Neonatal birth weight, which is related to perinatal morbidity and mortality [1,2,3,4], is affected by several obstetric complications, including preterm births (PTB), fetal growth restriction (FGR), and preeclampsia [5, 6]. Specifically, infants with birth weight < 1500 g, defined as very low birth weight (VLBW) infants, are severely premature and may experience increased mortality [7]. Additionally, small for gestational age (SGA) infants are also at an increased risk of neonatal and post-neonatal mortality [4, 8, 9]. Further, low birth weight (LBW) and SGA infants are associated with an increased risk of coronary artery disease, diabetes mellitus, and arterial hypertension in adulthood, as described in the Baker hypothesis [10], which has been revised to the concept of developmental origins of health and disease [11]. Conversely, macrosomia, defined as birth weight > 4000 g, is also associated with a risk of morbidity in infants [2, 12].
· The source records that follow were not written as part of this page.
Protein in Fasciola gigantica: Q8MUT6, cat-L1 (Q9XYL8) [Kuk 2005]; studied in [Intapan 2005, Anuracpreeda 2014]; cat-L1 (Q9XYL8) [Kueakhai 2015, Meshgi 2018]; cat-L1H (Q6T857) [Sansri 2015]
Function in Fasciola gigantica: peptides QWKRMYNKEYNGADDEHRRNIWEENV and DKIDWRESGYVTELKDQGNC from the sequence of cathepsin L1 from Fasciola gigantica and the three-dimensional structure of cathepsin L1 from Fasciola hepatica, UniProt ID Q24940 and PDB ID 2o6x, are used for modelling of diagnostic peptides binding to cathepsinL1 antigen in fasciolosis, overview [Meshgi 2018]
Source tissue in Fasciola gigantica: cecal epithelium [Anuracpreeda 2014]; cecum [Anuracpreeda 2014]; metacercaria [Anuracpreeda 2014]; CL1 belongs to a variety of cysteine proteases that are extensively expressed in the Fasciola species [Meshgi 2018]
Subunits in Fasciola gigantica: x * 30000, recombinant enzyme, SDS-PAGE [Anuracpreeda 2014]; x * 27000, native enzyme, SDS-PAGE [Anuracpreeda 2014]
Molecular weight in Fasciola gigantica: 27000 Da (x * 27000, native enzyme, SDS-PAGE) [Anuracpreeda 2014]; 30000 Da (x * 30000, recombinant enzyme, SDS-PAGE) [Anuracpreeda 2014]
Cloning in Fasciola gigantica: expressed in Escherichia coli BL21(DE) cells [Anuracpreeda 2014]; gene cat-L1, recombinant expression of pro-enzyme and mature enzyme in Escherichia coli strain BL21(DE3) [Kueakhai 2015]; recombinant expression of proFgCatL1H in Pichia pastoris strain GS115 [Sansri 2015]
Purification in Fasciola gigantica: Ni2+-NTA affinity column chromatography [Anuracpreeda 2014]; recombinant proFgCatL1H from Pichia pastoris strain GS115 [Sansri 2015]
Application in Fasciola gigantica: medicine (diagnostic ability to detect human IgG antibodies against Fasciola gigantica cathepsin L1 by peptide-based ELISA, serodiagnosis of human fascioliasis, which is rapid, cheap and easy to produce) [Intapan 2005]; medicine (vaccination of mice by subcutaneous injection with recombinant proFgCatL1 and recombinant mature FgCatL1 combined with Freund's adjuvant. Two weeks after the second boost, mice are infected with 15 metacercariae by the oral route. The level of protection of rproFgCatL1 and rmatFgCatL1 vaccines is estimated to be 39.1-41.7% and 44.9-47.2% when compared with non vaccinated-infected and adjuvant-infected controls, respectively. Antibodies in the immune sera of vaccinated mice are shown by immunoblotting to react with the native FgCatL1 in the extract of newly excysted juveniles (NEJ), 4-week-old juveniles, and the excretory-secretory products of 4 week-old juveniles. rFgCatL1 has a potential as a vaccine candidate against Fasciola gigantica in mice, and might also be effective in ruminants) [Kueakhai 2015]; diagnostics (design and synthesis of a new peptide derived from Fasciola gigantica cathepsin L1 with potential application in serodiagnosis of fascioliasis via ELISA, overview. Cathepsin L1 as antigen for serodiagnosis of animal fasciolosis) [Meshgi 2018]; diagnostics (recombinant proFgCatL1H protein expressed from Pichia pastoris is mixed with Freund's adjuvants and used to subcutaneously immunize mice, the mice are then challenged with metacercariae of Fasciola gigantica. The percentage of worm protection in the rproFgCatL1H-vaccinated mice compared to the non-immunized and adjuvant control mice are approximately 62.7% and 66.1%, respectively. Anti-rproFgCatL1H antisera collected from vaccinated mice react specifically with rproFgCatL1H and other cathepsin L isoforms of Fasciola gigantica, but the antibodies do not crossreact with antigens from other trematode and nematode parasites, including Eurytrema pancreaticum, Opisthorchis viverrini, Fischoederius cobboldi, Cotylophoron cotylophorum, Gigantocotyle explanatum, Paramphistomum cervi, and Setarialabiato papillosa) [Sansri 2015]; medicine (recombinant proFgCatL1H protein expressed from Pichia pastoris is mixed with Freund's adjuvants and used to subcutaneously immunize mice, the mice are then challenged with metacercariae of Fasciola gigantica. The percentage of worm protection in the rproFgCatL1H-vaccinated mice compared to the non-immunized and adjuvant control mice are approximately 62.7% and 66.1%, respectively. The levels of IgG1 and IgG2a in the immune sera are shown to be strongly correlated with the numbers of worm recovery, and the correlation coefficient is higher for IgG1. The levels of serum aspartate amino-transferase and alanine transaminase are significantly lower in the sera of rproFgCatL1H-vaccinated mice than in the infected control mice indicating a lower degree of liver damage) [Sansri 2015]
Names used in Fasciola gigantica: cathepsin L1 [Kuk 2005, Intapan 2005]; CatL1 [Kuk 2005, Anuracpreeda 2014, Kueakhai 2015]; CL1 [Meshgi 2018]; cat-L1H [Sansri 2015]; cathepsin L1H [Sansri 2015]; FgCatL1H [Sansri 2015]

Protein in Crassostrea gigas: K1QEW8 [Lv 2018]
Substrates and products in Crassostrea gigas: acetyl-FR-7-amido-4-trifluoromethyl coumarin + H2O -> acetyl-FR + 7-amino-4-trifluoromethyl coumarin [Lv 2018]
Function in Crassostrea gigas: cathepsin L1 is a lysosomal cysteine protease with a papain-like structure. The CTSL1 homologue CgCTSL1 is identified from Crassostrea gigas as a protein containing a typical single Pept_C1 domain with three conserved catalytically essential residues (Gln25, His135 and Asn178) [Lv 2018]; physiological function (cathepsin L1 (CTSL1) is implicated in multiple processes of immune response against pathogen infection based on the proteolytic activity) [Lv 2018]
Localisation in Crassostrea gigas: cytoplasm [Lv 2018]; lysosome [Lv 2018]; the subcellular localization of CgCTSL1 protein in hemocyte is detected by immunofluorescence [Lv 2018]; nucleus [Lv 2018]
Source tissue in Crassostrea gigas: adductor (low enzyme content) [Lv 2018]; gill (moderate enzyme content) [Lv 2018]; gonad (low enzyme content) [Lv 2018]; hemocyte (high enzyme content, proteolytic activity and distribution of CgCTSL1 in different subpopulations of hemocytes, distribution of CgCTSL1 in phagocytes and non-phagocytic hemocytes, overview) [Lv 2018]; hepatopancreas [Lv 2018]; mantle (moderate enzyme content) [Lv 2018]; phagocyte (phagocytic hemocytes, cathepsin L1 is highly expressed in phagocytes) [Lv 2018]
Subunits in Crassostrea gigas: x * 23030, sequence calculation [Lv 2018]
pH optimum in Crassostrea gigas: 7.4 (assay at) [Lv 2018]
Temperature optimum in Crassostrea gigas: 37 °C (assay at) [Lv 2018]
pI in Crassostrea gigas: 8.07 (sequence calculation) [Lv 2018]
Cloning in Crassostrea gigas: gene CGI_10027418, DNA and amino acid sequence determination and analysis, sequence comparisons and phylogenetic tree, functional recombinant expression of His-tagged enzyme in Escherichia coli strain Rosetta (DE3) [Lv 2018]
Purification in Crassostrea gigas: recombinant His-tagged enzyme from Escherichia coli strain Rosetta (DE3) by nickel affinity chromatography and two steps of dialysis [Lv 2018]
Names used in Crassostrea gigas: CgCTSL1 [Lv 2018]; CGI_10027418 [Lv 2018]; cysteine proteinase 3 [Lv 2018]

Protein in Homo sapiens: CTSL (P07711) [Nandy 2016]
Inhibitors (-) in Homo sapiens: cystatin C [Nandy 2016]; cystatin D [Nandy 2016]; cystatin F [Nandy 2016]; cystatin M/E [Nandy 2016]; Cystatin S [Nandy 2016]; cystatin SA [Nandy 2016]; cystatin SN [Nandy 2016]; inhibitory interactions of human family 1 and 2 cystatins with cathepsin L1 are predicted and their stability and viability are verified through protein docking and comparative molecular dynamics, overview. The key amino acid residues surfaced via interaction energy, hydrogen bonding and solvent accessible surface area analysis for each cystatin-cathepsin L1 complex influence the mode of binding and thus control the diverse inhibitory affinity of cystatins towards cysteine proteases. Docking outputs of cathepsin L1 complexes with stefin A, stefin B, cystatin C, cystatin D, cystatin F, cystatin M/E, cystatin S, cystatin SA, and cystatin SN [Nandy 2016]; Stefin A [Nandy 2016]; Stefin B [Nandy 2016]
Names used in Homo sapiens: CL1 [Nandy 2016]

Several modifiable factors, including maternal pre-pregnancy body weight, gestational weight gain (GWG), and diet, have a major impact on the neonatal birth weight [5, 12,13,14]. Similarly, maternal sleep duration (MSD) during pregnancy also affects obstetric outcomes [15,16,17]. However, the association between MSD and neonatal birth weight remains unclear [15, 18]. Previous studies have reported reduced MSD as a risk factor for the incidence of SGA infants [19, 20], but Morokuma et al. reported no such association in a study of 8631 participants [21]. Moreover, the appropriate MSD required to prevent LBW infants, SGA infants, and macrosomia has not been elucidated. As sleep is often disturbed in pregnant women [15], appropriate MSD could be a great concern.

The present study evaluated the association between MSD and LBW infants, VLBW infants, SGA infants, and macrosomia using the data from a nationwide Japanese birth cohort study.

Methods

Study design

In this study, we retrospectively analyzed the data from the Japan Environment and Children’s Study (JECS), which is a nationwide, government-funded, prospective birth cohort study that was started in January 2011 to investigate the effects of environmental factors on children’s health [22, 23]. Briefly, the JECS is funded directly by the Ministry of the Environment, Japan and involves collaboration among the Programme Office (National Institute for Environmental Studies), the Medical Support Centre (National Centre for Child Health and Development), and 15 Regional Centres (Hokkaido, Miyagi, Fukushima, Chiba, Kanagawa, Koshin, Toyama, Aichi, Kyoto, Osaka, Hyogo, Tottori, Kochi, Fukuoka, and South Kyushu/Okinawa) [23]. The eligibility criteria for expectant mothers to participate in the JECS were as follows: (1) residing in the study areas at the time of recruitment and expected to continually reside in Japan for the foreseeable future; (2) an expected delivery date between August 1, 2011 and mid-2014; and (3) capable of participating in the study without difficulty (i.e., able to comprehend the Japanese language and complete the self-administered questionnaires).

We applied either or both of the following recruitment protocols: (1) recruitment at the time of the first prenatal examination at the cooperating obstetric facilities; and (2) recruitment at local government offices issuing a pregnancy journal, called the Maternal and Child Health Handbook, that is given to all expecting mothers in Japan before they receive municipal services for pregnancy, delivery, and childcare. We contacted pregnant women through cooperating health care providers and/or local government offices issuing the Maternal and Child Health Handbooks and registered those willing to participate. Self-administered questionnaires, which were completed by the women during the first and second/third trimesters, were used to collect information on demographic factors, medical and obstetric history, physical and mental health, lifestyle, occupation, environmental exposure at home and at the workplace, housing conditions, and socioeconomic status [23].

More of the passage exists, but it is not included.